Haitian gangs are also becoming much more prevalent in the U.S., especially after the tragic earthquake there last year. The mass influx of thousands of presumed orphaned children brought with it members of several violent street gangs, some actually posing as the parents of the children to gain entrance into the U.S. Florida has seen the majority of these bangers, with more than 50 Haitian gangs now identified throughout south Florida. Many of these Haitian street gangs are becoming Americanized and starting to adopt hand signs, tattoos and specific styles of dress, mostly black-and-white T-shirts, something they didn’t do in their home country. Like our Midwest, east and west coast gangs, they recognize the benefit of expansion into other states. Names such as 64th Street Outlaws, 1-Way, NFL (Niggas for Life), NTO (Niggas Taking Over) and the violent Zoe Pound gang may be coming to a town near you soon.
These Haitian gangs differ from most others in that they combine males and females, have no rules, no real leader, no designated turf (except for drug dealing) and their only goal is to make as much money as fast as possible. Street gangs were generally allowed to exist and operate openly in Haiti because they networked with the government officials there. In fact, many Haitian police officers were members of these street gangs.
Haitian gangs prefer long guns—AK-47s, AR-15s and SKSs—but high-capacity semiautomatic pistols are also popular. Shooting scenes you respond to will probably contain dozens of spent casings—spray and pray is their mentality. It’s just too bad if an innocent gets in the way. Few of these gangbangers work, most just exist day-to-day.

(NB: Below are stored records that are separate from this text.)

5694. R5186
   Oxygen + Formylpyruvate + 3-Phosphonooxypyruvate <=> 2 CO2 + 3-Oxopropanoate + 2-Phosphoglycolate

5695. R5187
   Oxygen + Formylpyruvate + 6-Amino-2-oxohexanoate <=> 2 CO2 + 3-Oxopropanoate + 5-Aminopentanoate

5696. R5188
   Oxygen + Formylpyruvate + 4-Hydroxy-2-oxopentanoate <=> 2 CO2 + 3-Oxopropanoate + (R)-3-Hydroxybutanoate

5697. R5190
   Oxygen + Formylpyruvate + 2-Dehydro-D-galactonate <=> 2 CO2 + 3-Oxopropanoate + D-Xylonate

5698. R5193
   Oxygen + Formylpyruvate + 6-Acetamido-2-oxohexanoate <=> 2 CO2 + 3-Oxopropanoate + 5-Acetamidopentanoate

5699. R5194
   Oxygen + Formylpyruvate + 2-Oxo-4-hydroxy-5-aminovalerate <=> 2 CO2 + 3-Oxopropanoate + 4-Amino-3-hydroxybutanoate

5700. R5199
   Oxygen + Formylpyruvate + 4-Hydroxy-4-methyl-2-oxoadipate <=> 2 CO2 + 3-Oxopropanoate + 3-Hydroxy-3-methylglutarate

5701. R5200
   Oxygen + Formylpyruvate + L-2-Amino-6-oxoheptanedioate <=> 2 CO2 + 3-Oxopropanoate + L-2-Aminoadipate

5702. R5201
   Oxygen + Formylpyruvate + (1E)-4-Oxobut-1-ene-1,2,4-tricarboxylate <=> 2 CO2 + 3-Oxopropanoate + cis-Aconitate

5703. R5202
   Oxygen + Formylpyruvate + 4-Carboxy-2-oxo-3-hexenedioate <=> 2 CO2 + 3-Oxopropanoate + cis-Aconitate

5704. R5203
   Oxygen + Formylpyruvate + 5-(3'-Carboxy-3'-oxopropyl)-4,6-dihydroxypicolinate <=> 2 CO2 + 3-Oxopropanoate + 5-(2'-Carboxyethyl)-4,6-dihydroxypicolinate

5705. R5746
   H2O + Ubiquinone + Formylpyruvate <=> CO2 + 3-Oxopropanoate + Ubiquinol

5706. R6847
   H2O + NAD+|NAD|Nicotinamideadenine dinucleotide|DPN|Diphosphopyridinenucleotide|Nadide| + L-N2-(2-Carboxyethyl)arginine <=> NADH|DPNH|Reducednicotinamide adenine dinucleotide| + L-Arginine + H+ + 3-Oxopropanoate

5707. R7082
   H2O + NAD+|NAD|Nicotinamideadenine dinucleotide|DPN|Diphosphopyridinenucleotide|Nadide| + N-Acetyl-beta-alanine <=> NADH|DPNH|Reducednicotinamide adenine dinucleotide| + H+ + 3-Oxopropanoate + Acetamide

5708. R7120
   H2O + NAD+|NAD|Nicotinamideadenine dinucleotide|DPN|Diphosphopyridinenucleotide|Nadide| + beta-Alanine <=> NADH|DPNH|Reducednicotinamide adenine dinucleotide| + Ammonia + H+ + 3-Oxopropanoate

5709. R7203
   H2O + NAD+|NAD|Nicotinamideadenine dinucleotide|DPN|Diphosphopyridinenucleotide|Nadide| + beta-Alanopine <=> NADH|DPNH|Reducednicotinamide adenine dinucleotide| + L-Alanine + H+ + 3-Oxopropanoate

5710. R7218
   H2O + NAD+|NAD|Nicotinamideadenine dinucleotide|DPN|Diphosphopyridinenucleotide|Nadide| + 3-Ureidopropionate <=> NADH|DPNH|Reducednicotinamide adenine dinucleotide| + H+ + Urea + 3-Oxopropanoate

5711. R7407
   H2O + NADP+|NADP|Nicotinamideadenine dinucleotide phosphate|beta-Nicotinamideadenine dinucleotide phosphate|TPN|Triphosphopyridinenucleotide| + L-N2-(2-Carboxyethyl)arginine <=> NADPH + L-Arginine + H+ + 3-Oxopropanoate
Further reactions
- trans-Hex-2-enoyl-CoA <=> Hexanoyl-CoA. trans-Hex-2-enoyl-CoA + NADPH + H+ <=> Hexanoyl-CoA + NADP+ (R06985, EC 1.3.1.38). Catalysed by mitochondrial enoyl-[acyl-carrier protein] reductase / trans-2-enoyl-CoA reductase: 18773970.
- trans-Oct-2-enoyl-CoA <=> Octanoyl-CoA. Octanoyl-CoA + NADP+ <=> trans-Oct-2-enoyl-CoA + NADPH + H+ (R03776, EC 1.3.1.38). Catalysed by mitochondrial enoyl-[acyl-carrier protein] reductase / trans-2-enoyl-CoA reductase: 18773970.
- trans-Dec-2-enoyl-CoA <=> Decanoyl-CoA. Decanoyl-CoA + NADP+ <=> trans-Dec-2-enoyl-CoA + NADPH + H+ (R04753, EC 1.3.1.38). Catalysed by mitochondrial enoyl-[acyl-carrier protein] reductase / trans-2-enoyl-CoA reductase: 18773970.
- 2-trans-Dodecenoyl-CoA <=> Lauroyl-CoA. Lauroyl-CoA + NADP+ <=> 2-trans-Dodecenoyl-CoA + NADPH + H+ (R03856, EC 1.3.1.38). Catalysed by mitochondrial enoyl-[acyl-carrier protein] reductase / trans-2-enoyl-CoA reductase: 18773970.
- trans-Tetradec-2-enoyl-CoA <=> Tetradecanoyl-CoA. Tetradecanoyl-CoA + NADP+ <=> trans-Tetradec-2-enoyl-CoA + NADPH + H+ (R03989, EC 1.3.1.38). Catalysed by mitochondrial enoyl-[acyl-carrier protein] reductase / trans-2-enoyl-CoA reductase: 18773970.
- trans-Hexadec-2-enoyl-CoA <=> Palmitoyl-CoA. Palmitoyl-CoA + NADP+ <=> trans-Hexadec-2-enoyl-CoA + NADPH + H+ (R01278, EC 1.3.1.38). Catalysed by mitochondrial enoyl-[acyl-carrier protein] reductase / trans-2-enoyl-CoA reductase: 18773970.
- Zymosterol <=> Fecosterol. S-Adenosyl-L-methionine + Zymosterol <=> S-Adenosyl-L-homocysteine + Fecosterol (R04427, EC 2.1.1.41). Catalysed by sterol 24-C-methyltransferase: 18785581.
- Succinate semialdehyde <=> 4-Hydroxybutanoic acid. 4-Hydroxybutanoic acid + NADP+ <=> Succinate semialdehyde + H+ + NADPH (R09281, EC 1.1.1.-). Catalysed by glyoxylate/succinic semialdehyde reductase: 18769728, 18782190.
- Vindoline + Catharanthine <=> 3',4'-Anhydrovinblastine (R05858). Catalysed by peroxidase PRX1: 18768241.
- Citrate <=> Acetyl-CoA. ATP + Citrate + CoA <=> ADP + Orthophosphate + Acetyl-CoA + Oxaloacetate (R00352, EC 2.3.3.8). Catalysed by ATP citrate (pro-S)-lyase: 18789553, 18793384, 18793697.
- 2-Oxoglutarate <=> L-Glutamate. L-Glutamate + NADP+ + H2O <=> 2-Oxoglutarate + Ammonia + NADPH + H+ (R00248, EC 1.4.1.3, 1.4.1.4). Catalysed by glutamate dehydrogenase (NAD(P)+): 18770115, 18775679, 18785018; glutamate dehydrogenase (NADP+): 18783427.
- (S)-Scoulerine <=> Isocorypalmine. S-Adenosyl-L-methionine + (S)-Scoulerine <=> S-Adenosyl-L-homocysteine + Isocorypalmine (R03835, EC 2.1.1.117). Catalysed by (S)-scoulerine 9-O-methyltransferase: 18780355.
- Isopentenyl phosphate <=> Isopentenyl diphosphate. ATP + Isopentenyl phosphate <=> ADP + Isopentenyl diphosphate (R10093, EC 2.7.4.26). Catalysed by isopentenyl phosphate kinase: 18789342.
- (S)-2,3-Epoxysqualene <=> beta-Amyrin (R06469, EC 5.4.99.39). Catalysed by beta-amyrin synthase: 18781703, 18784434.
- beta-Amyrin <=> Oleanolic acid. beta-Amyrin + 3 Oxygen + 3 [Reduced NADPH---hemoprotein reductase] <=> Oleanolic acid + 3 [Oxidized NADPH---hemoprotein reductase] + 4 H2O (R10924, EC 1.14.14.126). Catalysed by beta-amyrin 28-monooxygenase: 18774379, 18778487, 18780496, 18780695, 18791516.
- Dodecanoyl-[acyl-carrier protein] <=> Dodecanoic acid. Dodecanoyl-[acyl-carrier protein] + H2O <=> Acyl-carrier protein + Dodecanoic acid (R04014, EC 3.1.2.14, 3.1.2.21). Catalysed by fatty acyl-ACP thioesterase B: 18770729, 18776586, 18781921, 18782856.
- (+)-Pinoresinol <=> Lariciresinol. Lariciresinol + NADP+ <=> (+)-Pinoresinol + NADPH + H+ (R10225, EC 1.23.1.1). Catalysed by pinoresinol/lariciresinol reductase: 18775767, 18775835, 18776245, 18777823, 18778052.
- Lariciresinol <=> Secoisolariciresinol. Secoisolariciresinol + NADP+ <=> Lariciresinol + NADPH + H+ (R10226, EC 1.23.1.2). Catalysed by pinoresinol/lariciresinol reductase: 18775767, 18775835, 18776245, 18777823, 18778052.
- Xylitol <=> D-Xylulose. Xylitol + NAD+ <=> D-Xylulose + NADH + H+ (R01896, EC 1.1.1.14). Catalysed by L-iditol 2-dehydrogenase: 18767773, 18767970, 18778373, 18787602.
- D-Xylulose <=> D-Xylulose 5-phosphate. ATP + D-Xylulose <=> ADP + D-Xylulose 5-phosphate (R01639, EC 2.7.1.17). Catalysed by xylulokinase: 18788134.
- (GlcNAc)3 (Man)5 (Asn)1 <=> (GlcNAc)3 (Man)3 (Asn)1. G00013 + 2 H2O <=> G00014 + 2 alpha-D-Mannose (R05984, EC 3.2.1.114). Catalysed by alpha-mannosidase II: 18782416.
- (GlcNAc)3 (Man)3 (Asn)1 <=> (GlcNAc)4 (Man)3 (Asn)1. UDP-N-acetyl-D-glucosamine + G00014 <=> UDP + G00015 (R05985, EC 2.4.1.143). Catalysed by alpha-1,6-mannosyl-glycoprotein beta-1,2-N-acetylglucosaminyltransferase: 18783149.
- (GlcNAc)4 (Man)3 (Asn)1 <=> (GlcNAc)5 (Man)3 (Asn)1. UDP-N-acetyl-D-glucosamine + G00015 <=> UDP + G00019 (R05986, EC 2.4.1.144). Catalysed by beta-1,4-mannosyl-glycoprotein beta-1,4-N-acetylglucosaminyltransferase: 18770605, 18781737, 18792252.
- Heparan sulfate <=> (GlcA)2 (GlcN)1 (GlcNAc)1 (LIdoA)1 (S)4. Heparan sulfate + H2O <=> Heparan sulfate + G13034 (R07811, EC 3.2.1.166). Catalysed by heparanase: 18771157, 18777307, 18777487, 18789359, 18790621.
- (GlcA)2 (GlcN)1 (GlcNAc)1 (S)2 <=> (GlcA)2 (GlcNAc)2 (S)2. Acetyl-CoA + G13037 <=> CoA + G13038 (R07815, EC 2.3.1.78). Catalysed by heparan-alpha-glucosaminide N-acetyltransferase: 18768717, 18771614, 18775125, 18789137.
- (GlcA)2 (GlcNAc)2 (S)2 <=> (GlcA)2 (GlcNAc)1 (S)2. G13038 + H2O <=> G13039 + N-Acetyl-D-glucosamine (R07816, EC 3.2.1.50). Catalysed by alpha-N-acetylglucosaminidase: 18777733, 18786791.
- 5-Carboxy-2-pentenoyl-CoA <=> (3S)-3-Hydroxyadipyl-CoA. 5-Carboxy-2-pentenoyl-CoA + H2O <=> (3S)-3-Hydroxyadipyl-CoA (R06942, EC 4.2.1.17). Catalysed by enoyl-CoA hydratase: 18793057.
- (3S)-3-Hydroxyadipyl-CoA <=> 3-Oxoadipyl-CoA. (3S)-3-Hydroxyadipyl-CoA + NAD+ <=> 3-Oxoadipyl-CoA + NADH + H+ (R06941, EC 1.1.1.157). Catalysed by 3-hydroxybutyryl-CoA dehydrogenase: 18780452.
- 3,4-Dihydroxy-L-phenylalanine <=> 4,5-seco-Dopa. 3,4-Dihydroxy-L-phenylalanine + Oxygen <=> 4,5-seco-Dopa (R08836, EC 1.13.11.-). Catalysed by 4,5-DOPA dioxygenase extradiol: 18778485.
- (2S,3R)-3-Hydroxybutane-1,2,3-tricarboxylate <=> Succinate. (2S,3R)-3-Hydroxybutane-1,2,3-tricarboxylate <=> Pyruvate + Succinate (R00409, EC 4.1.3.30). Catalysed by isocitrate/methylisocitrate lyase: 18784380.
- Oxaloacetate <=> Phosphoenolpyruvate. ATP + Oxaloacetate <=> ADP + Phosphoenolpyruvate + CO2 (R00341, EC 4.1.1.49). Catalysed by phosphoenolpyruvate carboxykinase (ATP): 18771972, 18775166, 18790559.
- N-Acetyl-L-citrulline <=> L-Citrulline. N-Acetyl-L-citrulline + H2O <=> Acetate + L-Citrulline (R09107, EC 3.5.1.16). Catalysed by acetylornithine deacetylase: 18777073.
- Indoleglycerol phosphate <=> Indole. Indoleglycerol phosphate <=> Indole + D-Glyceraldehyde 3-phosphate (R02340, EC 4.2.1.20). Catalysed by tryptophan synthase alpha chain: 18768054, 18781611, 18782524, 18784424; tryptophan synthase beta chain: 18780610; tryptophan synthase beta chain: 18782681.
- Acetate <=> Acetyl-CoA. ATP + Acetate + CoA <=> AMP + Diphosphate + Acetyl-CoA (R00235, EC 6.2.1.1). Catalysed by acetyl-CoA synthetase: 18783739; acetate/butyrate---CoA ligase: 18789170.
- Formate + Tetrahydrofolate <=> 10-Formyltetrahydrofolate. Tetrahydrofolate + Formate + ATP <=> ADP + Orthophosphate + 10-Formyltetrahydrofolate (R00943, EC 6.3.4.3). Catalysed by formate--tetrahydrofolate ligase: 18774578.
- 5,10-Methylenetetrahydrofolate <=> 5-Methyltetrahydrofolate. 5-Methyltetrahydrofolate + NAD+ <=> 5,10-Methylenetetrahydrofolate + NADH + H+ (R07168, EC 1.5.1.54). Catalysed by methylenetetrahydrofolate reductase (NADH): 18770667.
- 2-Oxo-3-hydroxy-4-phosphobutanoate <=> O-Phospho-4-hydroxy-L-threonine. O-Phospho-4-hydroxy-L-threonine + 2-Oxoglutarate <=> 2-Oxo-3-hydroxy-4-phosphobutanoate + L-Glutamate (R05085, EC 2.6.1.52). Catalysed by phosphoserine aminotransferase: 18770835.
- Pyridoxine phosphate <=> Pyridoxal phosphate. Pyridoxine phosphate + Oxygen <=> Hydrogen peroxide + Pyridoxal phosphate (R00278, EC 1.4.3.5). Catalysed by pyridoxamine 5'-phosphate oxidase: 18787248.
- D-Glyceraldehyde 3-phosphate <=> 3-Phospho-D-glycerate. D-Glyceraldehyde 3-phosphate + NADP+ + H2O <=> 3-Phospho-D-glycerate + NADPH + H+ (R01058, EC 1.2.1.9). Catalysed by glyceraldehyde-3-phosphate dehydrogenase (NADP+): 18769767.
- 2-trans,6-trans-Farnesal <=> Farnesoic acid. 2-trans,6-trans-Farnesal + NAD+ + H2O <=> Farnesoic acid + NADH + H+ (R08146, EC 1.2.1.3). Catalysed by aldehyde dehydrogenase (NAD+): 18769757, 18777134, 18778473, 18788627, 18789616.
- Carbamoyl phosphate <=> N-Carbamoyl-L-aspartate. Carbamoyl phosphate + L-Aspartate <=> Orthophosphate + N-Carbamoyl-L-aspartate (R01397, EC 2.1.3.2). Catalysed by aspartate carbamoyltransferase catalytic subunit: 18778759.
- N-Carbamoyl-L-aspartate <=> (S)-Dihydroorotate. (S)-Dihydroorotate + H2O <=> N-Carbamoyl-L-aspartate (R01993, EC 3.5.2.3). Catalysed by dihydroorotase: 18766087.
- (S)-Dihydroorotate <=> Orotate. (S)-Dihydroorotate + Quinone <=> Orotate + Hydroquinone (R01868, EC 1.3.5.2). Catalysed by dihydroorotate dehydrogenase: 18773229, 18779833.
- Orotate + 5-Phospho-alpha-D-ribose 1-diphosphate <=> Orotidine 5'-phosphate. Orotidine 5'-phosphate + Diphosphate <=> Orotate + 5-Phospho-alpha-D-ribose 1-diphosphate (R01870, EC 2.4.2.10). Catalysed by uridine monophosphate synthetase: 18785298.
- Orotidine 5'-phosphate <=> UMP. Orotidine 5'-phosphate <=> UMP + CO2 (R00965, EC 4.1.1.23). Catalysed by uridine monophosphate synthetase: 18785298.
- Starch <=> Maltodextrin. Starch + n H2O <=> (n+1) Maltodextrin (R11261, EC 3.2.1.68). Catalysed by isoamylase: 18768328, 18790280, 18791774.
- L-Threonine <=> 2-Oxobutanoate. L-Threonine <=> 2-Oxobutanoate + Ammonia (R00996, EC 4.3.1.19). Catalysed by threonine dehydratase: 18771681.
- L-Tyrosine <=> Tyramine. L-Tyrosine <=> Tyramine + CO2 (R00736, EC 4.1.1.28). Catalysed by aromatic-L-amino-acid/L-tryptophan decarboxylase: 18766828, 18774593, 18779575, 18779803, 18782580.
- (2R)-3-Sulfolactate <=> 3-Sulfopyruvate. (2R)-3-Sulfolactate + NAD+ <=> 3-Sulfopyruvate + NADH + H+ (R07136, EC 1.1.1.37). Catalysed by malate dehydrogenase: 18779761, 18788358; malate dehydrogenase: 18768488, 18773149, 18777783, 18780643, 18780671.
- O-Phospho-L-homoserine <=> L-Threonine. O-Phospho-L-homoserine + H2O <=> L-Threonine + Orthophosphate (R01466, EC 4.2.3.1). Catalysed by threonine synthase: 18783736.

The biggest enemy in combating street gang violence is denial: Communities, city officials, even some police chiefs simply refuse to accept that gangs have moved in or are residing in their midst. Many simply view gang graffiti as vandalism. They look at the stylized dress of a group of young people as a phase, and hand signs and handshakes as innocent communication. By the time the city leaders admit and accept that they have a gang problem, it’s already too late. The gang has become entrenched, set up shop, laid out their territory and started recruiting new members.
However, if law enforcement takes a proactive approach to addressing gang crime through MAGTFs and not just investigating gangs on a case-by-case basis, they can minimize the negative impact street gangs have on local municipalities.
If you want more information on developing a MAGFT or want to merge an existing gang unit with several others to form a MAGFT, contact your local FBI office. They can provide information on the procedures for developing one.
Coming to Your Town
According to the FBI, these threats are on the rise.
All-Female Gangs: Often middle-class girls, 14–16 years old, who are in school and maybe even holding down a job—all while gangbanging on the side.
Haitian Gangs: Often former Haitian police officers and gang members who have relocated to the U.S., Haitian gangs differ from traditional American gangs: They might not have a recognized leader; they integrate men and women; they’re familiar with heavy weaponry; and money determines their behavior almost exclusively.